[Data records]
[Start of Attachment]

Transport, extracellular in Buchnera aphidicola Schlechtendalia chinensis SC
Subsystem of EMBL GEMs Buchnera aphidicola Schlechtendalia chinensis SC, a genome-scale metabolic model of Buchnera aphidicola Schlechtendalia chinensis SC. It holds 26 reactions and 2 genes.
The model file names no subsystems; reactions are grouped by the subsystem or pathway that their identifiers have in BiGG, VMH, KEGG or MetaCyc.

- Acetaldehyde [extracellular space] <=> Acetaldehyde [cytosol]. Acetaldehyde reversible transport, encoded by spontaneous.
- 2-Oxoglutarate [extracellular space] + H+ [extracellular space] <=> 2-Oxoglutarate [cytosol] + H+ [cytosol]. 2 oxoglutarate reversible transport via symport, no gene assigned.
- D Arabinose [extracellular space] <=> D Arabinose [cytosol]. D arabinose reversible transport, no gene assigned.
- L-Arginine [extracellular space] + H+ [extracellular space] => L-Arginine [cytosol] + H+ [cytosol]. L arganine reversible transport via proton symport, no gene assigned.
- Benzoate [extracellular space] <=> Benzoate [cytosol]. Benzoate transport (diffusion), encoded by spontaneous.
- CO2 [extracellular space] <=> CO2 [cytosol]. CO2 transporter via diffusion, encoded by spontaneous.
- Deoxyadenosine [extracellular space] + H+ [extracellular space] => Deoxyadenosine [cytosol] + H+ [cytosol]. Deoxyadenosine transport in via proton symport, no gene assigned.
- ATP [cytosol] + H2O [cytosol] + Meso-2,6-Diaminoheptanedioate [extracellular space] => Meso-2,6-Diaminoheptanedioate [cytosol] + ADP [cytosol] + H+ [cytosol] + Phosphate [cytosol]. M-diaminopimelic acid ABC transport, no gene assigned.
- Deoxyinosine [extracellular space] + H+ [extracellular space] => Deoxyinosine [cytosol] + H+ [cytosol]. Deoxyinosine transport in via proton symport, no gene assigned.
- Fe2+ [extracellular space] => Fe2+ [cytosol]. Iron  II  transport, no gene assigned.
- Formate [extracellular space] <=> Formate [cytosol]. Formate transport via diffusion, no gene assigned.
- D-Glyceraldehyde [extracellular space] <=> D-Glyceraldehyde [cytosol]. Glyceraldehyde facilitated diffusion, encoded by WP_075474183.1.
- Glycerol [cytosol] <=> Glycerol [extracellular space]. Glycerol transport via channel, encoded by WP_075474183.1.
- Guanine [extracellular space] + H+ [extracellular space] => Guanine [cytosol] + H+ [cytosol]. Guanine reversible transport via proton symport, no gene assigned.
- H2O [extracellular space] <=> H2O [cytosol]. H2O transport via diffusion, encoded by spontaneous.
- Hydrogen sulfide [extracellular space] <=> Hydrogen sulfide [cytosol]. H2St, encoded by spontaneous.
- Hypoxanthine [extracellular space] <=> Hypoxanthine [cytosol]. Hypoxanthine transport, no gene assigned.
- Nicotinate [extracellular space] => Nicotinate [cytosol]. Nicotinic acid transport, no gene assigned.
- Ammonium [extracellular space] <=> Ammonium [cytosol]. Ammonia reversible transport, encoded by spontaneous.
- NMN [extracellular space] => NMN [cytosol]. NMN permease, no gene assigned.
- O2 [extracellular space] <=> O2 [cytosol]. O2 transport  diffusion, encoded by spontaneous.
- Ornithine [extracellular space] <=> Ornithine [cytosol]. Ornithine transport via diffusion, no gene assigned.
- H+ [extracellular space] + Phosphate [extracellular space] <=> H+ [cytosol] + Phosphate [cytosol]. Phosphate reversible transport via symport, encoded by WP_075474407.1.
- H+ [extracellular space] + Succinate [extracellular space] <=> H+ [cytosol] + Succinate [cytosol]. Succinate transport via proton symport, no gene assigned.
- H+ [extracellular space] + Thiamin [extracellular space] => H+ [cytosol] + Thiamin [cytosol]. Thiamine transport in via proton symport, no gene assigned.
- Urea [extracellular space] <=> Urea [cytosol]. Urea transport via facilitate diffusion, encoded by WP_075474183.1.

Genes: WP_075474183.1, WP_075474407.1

[End of Attachment]

Task requirements:
Each entry above is to be returned exactly as given.

Expected answer:
Transport, extracellular in Buchnera aphidicola Schlechtendalia chinensis SC
Subsystem of EMBL GEMs Buchnera aphidicola Schlechtendalia chinensis SC, a genome-scale metabolic model of Buchnera aphidicola Schlechtendalia chinensis SC. It holds 26 reactions and 2 genes.
The model file names no subsystems; reactions are grouped by the subsystem or pathway that their identifiers have in BiGG, VMH, KEGG or MetaCyc.

- Acetaldehyde [extracellular space] <=> Acetaldehyde [cytosol]. Acetaldehyde reversible transport, encoded by spontaneous.
- 2-Oxoglutarate [extracellular space] + H+ [extracellular space] <=> 2-Oxoglutarate [cytosol] + H+ [cytosol]. 2 oxoglutarate reversible transport via symport, no gene assigned.
- D Arabinose [extracellular space] <=> D Arabinose [cytosol]. D arabinose reversible transport, no gene assigned.
- L-Arginine [extracellular space] + H+ [extracellular space] => L-Arginine [cytosol] + H+ [cytosol]. L arganine reversible transport via proton symport, no gene assigned.
- Benzoate [extracellular space] <=> Benzoate [cytosol]. Benzoate transport (diffusion), encoded by spontaneous.
- CO2 [extracellular space] <=> CO2 [cytosol]. CO2 transporter via diffusion, encoded by spontaneous.
- Deoxyadenosine [extracellular space] + H+ [extracellular space] => Deoxyadenosine [cytosol] + H+ [cytosol]. Deoxyadenosine transport in via proton symport, no gene assigned.
- ATP [cytosol] + H2O [cytosol] + Meso-2,6-Diaminoheptanedioate [extracellular space] => Meso-2,6-Diaminoheptanedioate [cytosol] + ADP [cytosol] + H+ [cytosol] + Phosphate [cytosol]. M-diaminopimelic acid ABC transport, no gene assigned.
- Deoxyinosine [extracellular space] + H+ [extracellular space] => Deoxyinosine [cytosol] + H+ [cytosol]. Deoxyinosine transport in via proton symport, no gene assigned.
- Fe2+ [extracellular space] => Fe2+ [cytosol]. Iron  II  transport, no gene assigned.
- Formate [extracellular space] <=> Formate [cytosol]. Formate transport via diffusion, no gene assigned.
- D-Glyceraldehyde [extracellular space] <=> D-Glyceraldehyde [cytosol]. Glyceraldehyde facilitated diffusion, encoded by WP_075474183.1.
- Glycerol [cytosol] <=> Glycerol [extracellular space]. Glycerol transport via channel, encoded by WP_075474183.1.
- Guanine [extracellular space] + H+ [extracellular space] => Guanine [cytosol] + H+ [cytosol]. Guanine reversible transport via proton symport, no gene assigned.
- H2O [extracellular space] <=> H2O [cytosol]. H2O transport via diffusion, encoded by spontaneous.
- Hydrogen sulfide [extracellular space] <=> Hydrogen sulfide [cytosol]. H2St, encoded by spontaneous.
- Hypoxanthine [extracellular space] <=> Hypoxanthine [cytosol]. Hypoxanthine transport, no gene assigned.
- Nicotinate [extracellular space] => Nicotinate [cytosol]. Nicotinic acid transport, no gene assigned.
- Ammonium [extracellular space] <=> Ammonium [cytosol]. Ammonia reversible transport, encoded by spontaneous.
- NMN [extracellular space] => NMN [cytosol]. NMN permease, no gene assigned.
- O2 [extracellular space] <=> O2 [cytosol]. O2 transport  diffusion, encoded by spontaneous.
- Ornithine [extracellular space] <=> Ornithine [cytosol]. Ornithine transport via diffusion, no gene assigned.
- H+ [extracellular space] + Phosphate [extracellular space] <=> H+ [cytosol] + Phosphate [cytosol]. Phosphate reversible transport via symport, encoded by WP_075474407.1.
- H+ [extracellular space] + Succinate [extracellular space] <=> H+ [cytosol] + Succinate [cytosol]. Succinate transport via proton symport, no gene assigned.
- H+ [extracellular space] + Thiamin [extracellular space] => H+ [cytosol] + Thiamin [cytosol]. Thiamine transport in via proton symport, no gene assigned.
- Urea [extracellular space] <=> Urea [cytosol]. Urea transport via facilitate diffusion, encoded by WP_075474183.1.

Genes: WP_075474183.1, WP_075474407.1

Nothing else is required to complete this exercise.